Exercise requirements
What lines below include the word "literature"? Copy each one.

The data
# TBX4 (T-box transcription factor 4)

Organism: Homo sapiens
Source: ChEA3 tissue library, ovary
Content: genes co-expressed with the factor in samples of this tissue

Co-expressed genes (300):
EIF4ENIF1, LDC1P, ABCB5, C10orf53, CD99P1, MC2R, DHFR2, RP11-501M7.1, ARAFP3, SREBF2, TNXA, PLK5, EEF1A1P10, PRR36, CTB-25J19.1, KBTBD13, ZBTB42, LDHAL6DP, SKIDA1, ST6GALNAC4P1, DUSP22, NHSL2, DMRT2, CDHR2, BAK1P1,
CTB-31N19.4, RP11-958N24.1, CTD-2313J17.3, CAMK4, EIF4A3P1, ANKRD44, NOS1, SNX33, CSF2RBP1, AC012454.4, SIK3, SPATA2P1, NR4A3, CCNB1IP1P2, SSX5, RP11-611O2.2, SPN, IGHVIV-44-1, MNT, BAZ2A, NRG4, GPR88, MAPK10, AC092638.2, KIFC1,
VPS25P1, CSMD1, HNRNPCP6, SALL4P5, KCNC4, MOBP, NKD2, THAP12P9, CHRM2, RP13-347D8.7, RP1-37M3.8, BTF3P4, MVB12B, ALDH7A1P2, CD22, DGKA, BCRP7, FCRL2, PIK3R6, EXOC3L4, BEST1, ZNF652, CDH26, ERAS, GS1-124K5.9,
BNC2, SYNPO2L, EN2, SHROOM2, PCP2, CHRNB1, PMS2P3, C11orf87, SHFL, GLCCI1, CICP13, RP11-252A24.2, WFDC1, IGHV7-56, OR13C6P, RP11-404K5.2, PIEZO1P2, ABO, ICE2P1, AC020915.2, RP11-736I10.2, AC005105.2, DNAJA1P4, CTD-2509G16.3, BCLAF1P1,
SLC16A11, UBE2CP3, CHCHD2P8, CHTF8P1, RPS15AP6, GABRA1, TIRAP, YWHAZP7, RP11-20P5.2, DHODH, OR2S1P, SDHCP1, ARMH1, SSH1, NPHP3-ACAD11, MISO1, MYL12AP1, SNX20, RP11-438O11.1, AC109344.1, RBFOX3, RP11-404F10.5, NGB, LYPLA1P3, SLC2A5,
ERMARD, SHKBP1, THPO, RP11-457D20.2, GGN, RBM33, TSGA13, RP11-411B10.5, POM121C, AMN, FBXO46, ACSF2, DLGAP3, PPP2R2B, VENTX, RPS20P21, DCAKD, IL22RA1, ZNF793, CTD-2410N18.5, MARVELD3, CNDP1, GPR155, LDB3, PIN1P1,
ANOS2P, GZMM, OAZ3, NPM1P2, SIAE, CYP4F29P, RP11-561N12.1, OR7E125P, EFCAB9, CREB5, AL121578.7, MTCYBP13, RP11-693N9.2, NUTF2P5, ATP5F1AP3, RPH3A, UBE2D3P3, LRRC74B, AC004980.9, CASP16P, ZNF446, HINT3, ADRB3, DNAI1, RP11-958N24.2,
SLC26A10P, LTBP3, RP11-259G18.2, HBA2, TPCN1, RPS2P35, CALM1P1, CYLD, CNKSR1, RP11-301G21.1, CACFD1, PRSS50, MSL3, VN1R78P, TBC1D3G, LASP1NB, HSP90B2P, GRAP2, AMPD3, RBM17P2, NUS1P1, CGREF1, GBX1, CYP1A2, KRT18P26,
NLRP1, RP11-74M13.5, SOX5, CFAP52, CHST13, MITF, PLCB2, HCG22, RP11-209M4.1, TCAM1P, RPL7L1P4, TBC1D26, CTD-2007N20.1, DGAT1, ZNF462, FAM131A, FYB2, SDCBPP3, ZNF285BP, SLC43A1, GPR21, PRKAG1, RP3-449O17.1, DACT3, SLC22A20P,
GDF1, CAPN6, GSE1, RP11-22C11.1, ARL10, ETV4, NLGN4Y, TOB2P1, ZBTB12BP, RP11-333E13.4, WWOX, RP3-486I3.4, CYP2T3P, DEGS2, ZBTB8B, RP11-551L14.4, GVQW1, RP11-274B21.1, BRD3OS, RP11-536C10.1, HLX, ZNF83, PF4, OR2T29, FAM169BP,
RP11-638L3.2, NPM1P10, SLC25A42, ELAVL3, KASH5, CCDC32, CH17-38B12.4, SPACA9, DAGLB, RP11-259G18.1, MAX, DEPDC4, AC007394.3, DCLK3, MMP9, RP11-574F21.3, KLHL26, TMCO4, KRT18P5, CACNA1H, MKNK2, NLRC3, RASGEF1B, JAKMIP3, IRX3,
PAX4, RP11-29H23.6, FNIP2, MMUT, MTCO3P12, SEPTIN5, MANSC1, KRT72, DNAJC18, ABC12-47964100C23.1, SPATA21, INPP5D, TMEM127, PITPNM2, ABC13-47656900H15.1, AC004899.3, OXER1, LIMD2, AXIN1, ECHDC2, CD7, CDK12, CTC-281F24.5, CPLX3, SP5
Acetaldehyde
Homo sapiens, Harmonizome dataset CTD Gene-Chemical Interactions

The aldehyde formed from acetic acid by reduction of the carboxy group. It is the most abundant carcinogen in tobacco smoke. (Chemical Entities of Biological Interest Ontology, CHEBI_15343)

Link: http://ctdbase.org/detail.go?type=chem&acc=D000079
Set type: chemical
Association: gene-chemical associations by manual literature curation
Measurement: association by literature curation

Genes (85):
MAPK3 EGF GLRA1 ODC1 MAPK1 CCR2 G6PD CSF2 CYP2E1 ADH1C NFKB1 FOS LEP GAPDH JUN KLF9 DDIT3 FN1 ITPR1 ALDH3A1 TNF MMP9 COL1A1 ALDH3B1 EEF2
IFNB1 POMC TJP1 MPO ALDH5A1 MTOR ALDH2 LHB CGA ADH4 SMAD4 MAPK8 ABL1 RPS6KB1 ADIPOR2 CCN2 CXCL8 SLC16A1 IL4 TIMP2 PRKCE SELP CAT NFIC PLAU
SPP1 SP1 NOS2 SREBF1 ALDH9A1 TGFBR2 ADH1B PRKCB NFKBIB TGFB1 NFKBIA FSHB ALDH1B1 SMAD3 CASP3 RELA IL1B ADIPOQ EIF4EBP1 PPARA MAPK9 IL10 CEBPB ALDH1A1 IL6
PRKCD MMP2 XDH PLCG1 NFKB2 OCLN FANCD2 PPARG COL4A1 ACHE
Gene list: MP_DECREASED_THYMOCYTE_APOPTOSIS
Species: Mus musculus
Database: MSigDB 2026.2.Mm, Mammalian Phenotype Ontology
Description: reduction in the number of immature T cells located in the thymus that are undergoing programmed cell death
Exact source: MP:0009542

Members (15):
- Bcl2l11 (BCL2 like 11)
- Cd247 (CD247 antigen)
- Cdk6 (cyclin dependent kinase 6)
- Dtx1 (deltex 1, E3 ubiquitin ligase)
- Ets1 (Ets proto-oncogene 1, transcription factor)
- Gt(ROSA)26Sor (gene trap ROSA 26, Philippe Soriano)
- Klf13 (Kruppel-like transcription factor 13)
- Lcn2 (lipocalin 2)
- Mdm2 (MDM2 proto-oncogene)
- Mdm4 (MDM4 regulator of p53)
- Perp (PERP, TP53 apoptosis effector)
- Prkdc (protein kinase, DNA activated, catalytic polypeptide)
- Stk38 (serine/threonine kinase 38)
- Tmem109 (transmembrane protein 109)
- Trp53 (transformation related protein 53)
Organism: Homo sapiens
Source: miEAA, miRTarBase mature

microRNAs (11):
- hsa-let-7f-2-3p
- hsa-miR-101-3p
- hsa-miR-1185-1-3p
- hsa-miR-1185-2-3p
- hsa-miR-1243
- hsa-miR-144-3p
- hsa-miR-3654
- hsa-miR-4716-5p
- hsa-miR-499a-3p
- hsa-miR-499b-3p
- hsa-miR-7151-5p

microRNA set: DCAF12L2
# nerve growth factor binding

Organism: Homo sapiens
Source: Gene Ontology annotations
Aspect: molecular function
Evidence codes: IBA biological aspect of ancestor; IDA direct assay; IEA electronic annotation; IPI physical interaction; ISS sequence or structural similarity

Binding to nerve growth factor (NGF).

Genes annotated directly (5):
- FURIN (furin, paired basic amino acid cleaving enzyme): enables, IDA PMID:8615794
- NGFR (nerve growth factor receptor): enables, ISS; IBA; IEA
- NTRK1 (neurotrophic receptor tyrosine kinase 1): enables, IDA PMID:1281417; IDA PMID:15488758; IDA PMID:17196528; IEA
- PCSK6 (proprotein convertase subtilisin/kexin type 6): enables, IDA PMID:8615794
- SORT1 (sortilin 1): enables, IPI with NGF (occurs in neuron) PMID:14985763

Shown not to apply (1):
- NTRK1 : enables, IDA PMID:15488758

Identifier: GO:0048406
Synonyms: beta-nerve growth factor binding; NGF binding
Parent terms: is a neurotrophin binding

Problem solution
Association: gene-chemical associations by manual literature curation
Measurement: association by literature curation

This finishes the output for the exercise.